- THE PROBLEM -
Reproduce the data below word for word.

- AVAILABLE RECORDS -
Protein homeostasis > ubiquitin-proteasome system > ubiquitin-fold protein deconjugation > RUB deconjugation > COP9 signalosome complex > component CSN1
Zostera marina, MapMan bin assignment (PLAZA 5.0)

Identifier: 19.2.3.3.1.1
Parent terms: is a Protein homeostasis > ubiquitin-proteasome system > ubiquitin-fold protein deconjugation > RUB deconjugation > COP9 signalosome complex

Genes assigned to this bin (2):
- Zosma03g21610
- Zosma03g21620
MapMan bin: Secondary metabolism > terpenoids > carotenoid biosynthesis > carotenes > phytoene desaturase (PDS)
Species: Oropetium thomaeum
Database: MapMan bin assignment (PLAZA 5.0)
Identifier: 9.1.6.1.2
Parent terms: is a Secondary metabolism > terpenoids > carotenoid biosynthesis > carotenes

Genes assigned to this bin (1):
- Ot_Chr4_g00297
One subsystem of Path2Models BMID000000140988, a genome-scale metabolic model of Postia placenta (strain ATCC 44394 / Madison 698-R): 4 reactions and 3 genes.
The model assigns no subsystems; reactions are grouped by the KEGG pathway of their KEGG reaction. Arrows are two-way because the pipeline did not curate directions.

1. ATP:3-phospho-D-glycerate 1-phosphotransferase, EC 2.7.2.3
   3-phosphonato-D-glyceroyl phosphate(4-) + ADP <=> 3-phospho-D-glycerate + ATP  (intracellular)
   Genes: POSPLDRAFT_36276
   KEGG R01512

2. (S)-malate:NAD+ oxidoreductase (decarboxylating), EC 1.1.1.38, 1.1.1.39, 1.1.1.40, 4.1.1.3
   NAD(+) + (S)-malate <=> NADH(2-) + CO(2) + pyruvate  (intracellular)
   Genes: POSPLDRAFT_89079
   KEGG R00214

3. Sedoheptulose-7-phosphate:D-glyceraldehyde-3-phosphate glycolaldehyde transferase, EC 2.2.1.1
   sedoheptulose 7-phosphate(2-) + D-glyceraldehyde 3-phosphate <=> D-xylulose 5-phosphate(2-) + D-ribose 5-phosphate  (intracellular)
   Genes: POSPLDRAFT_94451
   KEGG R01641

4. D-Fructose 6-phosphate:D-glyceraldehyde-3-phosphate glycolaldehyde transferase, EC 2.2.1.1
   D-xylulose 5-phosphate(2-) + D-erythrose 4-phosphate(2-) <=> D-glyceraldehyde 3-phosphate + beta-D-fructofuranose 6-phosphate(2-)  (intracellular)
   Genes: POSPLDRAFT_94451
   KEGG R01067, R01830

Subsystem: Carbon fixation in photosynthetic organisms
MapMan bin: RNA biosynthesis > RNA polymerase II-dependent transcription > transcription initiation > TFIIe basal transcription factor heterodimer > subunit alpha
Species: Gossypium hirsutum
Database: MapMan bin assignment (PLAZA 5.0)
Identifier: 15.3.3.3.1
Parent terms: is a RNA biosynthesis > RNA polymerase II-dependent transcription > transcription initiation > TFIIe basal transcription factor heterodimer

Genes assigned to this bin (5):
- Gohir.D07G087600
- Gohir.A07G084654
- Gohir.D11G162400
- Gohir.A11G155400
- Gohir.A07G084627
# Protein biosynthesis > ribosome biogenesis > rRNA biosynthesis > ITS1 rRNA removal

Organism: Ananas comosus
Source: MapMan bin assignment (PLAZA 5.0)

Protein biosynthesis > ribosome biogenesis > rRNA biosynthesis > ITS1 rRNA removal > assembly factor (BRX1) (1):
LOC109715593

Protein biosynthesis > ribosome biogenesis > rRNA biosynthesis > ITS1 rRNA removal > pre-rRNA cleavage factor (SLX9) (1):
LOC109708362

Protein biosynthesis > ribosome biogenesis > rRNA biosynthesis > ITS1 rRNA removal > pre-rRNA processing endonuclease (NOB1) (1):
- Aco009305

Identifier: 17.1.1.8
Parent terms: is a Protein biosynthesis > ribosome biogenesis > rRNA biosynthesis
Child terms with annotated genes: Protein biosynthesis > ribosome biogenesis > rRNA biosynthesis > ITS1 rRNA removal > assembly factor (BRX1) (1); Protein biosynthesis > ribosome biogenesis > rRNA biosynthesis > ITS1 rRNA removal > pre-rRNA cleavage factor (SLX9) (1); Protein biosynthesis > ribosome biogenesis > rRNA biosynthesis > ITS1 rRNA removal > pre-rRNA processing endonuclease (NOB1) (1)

- WRITTEN RESPONSE -
Protein homeostasis > ubiquitin-proteasome system > ubiquitin-fold protein deconjugation > RUB deconjugation > COP9 signalosome complex > component CSN1
Zostera marina, MapMan bin assignment (PLAZA 5.0)

Identifier: 19.2.3.3.1.1
Parent terms: is a Protein homeostasis > ubiquitin-proteasome system > ubiquitin-fold protein deconjugation > RUB deconjugation > COP9 signalosome complex

Genes assigned to this bin (2):
- Zosma03g21610
- Zosma03g21620
MapMan bin: Secondary metabolism > terpenoids > carotenoid biosynthesis > carotenes > phytoene desaturase (PDS)
Species: Oropetium thomaeum
Database: MapMan bin assignment (PLAZA 5.0)
Identifier: 9.1.6.1.2
Parent terms: is a Secondary metabolism > terpenoids > carotenoid biosynthesis > carotenes

Genes assigned to this bin (1):
- Ot_Chr4_g00297
One subsystem of Path2Models BMID000000140988, a genome-scale metabolic model of Postia placenta (strain ATCC 44394 / Madison 698-R): 4 reactions and 3 genes.
The model assigns no subsystems; reactions are grouped by the KEGG pathway of their KEGG reaction. Arrows are two-way because the pipeline did not curate directions.

1. ATP:3-phospho-D-glycerate 1-phosphotransferase, EC 2.7.2.3
   3-phosphonato-D-glyceroyl phosphate(4-) + ADP <=> 3-phospho-D-glycerate + ATP  (intracellular)
   Genes: POSPLDRAFT_36276
   KEGG R01512

2. (S)-malate:NAD+ oxidoreductase (decarboxylating), EC 1.1.1.38, 1.1.1.39, 1.1.1.40, 4.1.1.3
   NAD(+) + (S)-malate <=> NADH(2-) + CO(2) + pyruvate  (intracellular)
   Genes: POSPLDRAFT_89079
   KEGG R00214

3. Sedoheptulose-7-phosphate:D-glyceraldehyde-3-phosphate glycolaldehyde transferase, EC 2.2.1.1
   sedoheptulose 7-phosphate(2-) + D-glyceraldehyde 3-phosphate <=> D-xylulose 5-phosphate(2-) + D-ribose 5-phosphate  (intracellular)
   Genes: POSPLDRAFT_94451
   KEGG R01641

4. D-Fructose 6-phosphate:D-glyceraldehyde-3-phosphate glycolaldehyde transferase, EC 2.2.1.1
   D-xylulose 5-phosphate(2-) + D-erythrose 4-phosphate(2-) <=> D-glyceraldehyde 3-phosphate + beta-D-fructofuranose 6-phosphate(2-)  (intracellular)
   Genes: POSPLDRAFT_94451
   KEGG R01067, R01830

Subsystem: Carbon fixation in photosynthetic organisms
MapMan bin: RNA biosynthesis > RNA polymerase II-dependent transcription > transcription initiation > TFIIe basal transcription factor heterodimer > subunit alpha
Species: Gossypium hirsutum
Database: MapMan bin assignment (PLAZA 5.0)
Identifier: 15.3.3.3.1
Parent terms: is a RNA biosynthesis > RNA polymerase II-dependent transcription > transcription initiation > TFIIe basal transcription factor heterodimer

Genes assigned to this bin (5):
- Gohir.D07G087600
- Gohir.A07G084654
- Gohir.D11G162400
- Gohir.A11G155400
- Gohir.A07G084627
# Protein biosynthesis > ribosome biogenesis > rRNA biosynthesis > ITS1 rRNA removal

Organism: Ananas comosus
Source: MapMan bin assignment (PLAZA 5.0)

Protein biosynthesis > ribosome biogenesis > rRNA biosynthesis > ITS1 rRNA removal > assembly factor (BRX1) (1):
LOC109715593

Protein biosynthesis > ribosome biogenesis > rRNA biosynthesis > ITS1 rRNA removal > pre-rRNA cleavage factor (SLX9) (1):
LOC109708362

Protein biosynthesis > ribosome biogenesis > rRNA biosynthesis > ITS1 rRNA removal > pre-rRNA processing endonuclease (NOB1) (1):
- Aco009305

Identifier: 17.1.1.8
Parent terms: is a Protein biosynthesis > ribosome biogenesis > rRNA biosynthesis
Child terms with annotated genes: Protein biosynthesis > ribosome biogenesis > rRNA biosynthesis > ITS1 rRNA removal > assembly factor (BRX1) (1); Protein biosynthesis > ribosome biogenesis > rRNA biosynthesis > ITS1 rRNA removal > pre-rRNA cleavage factor (SLX9) (1); Protein biosynthesis > ribosome biogenesis > rRNA biosynthesis > ITS1 rRNA removal > pre-rRNA processing endonuclease (NOB1) (1)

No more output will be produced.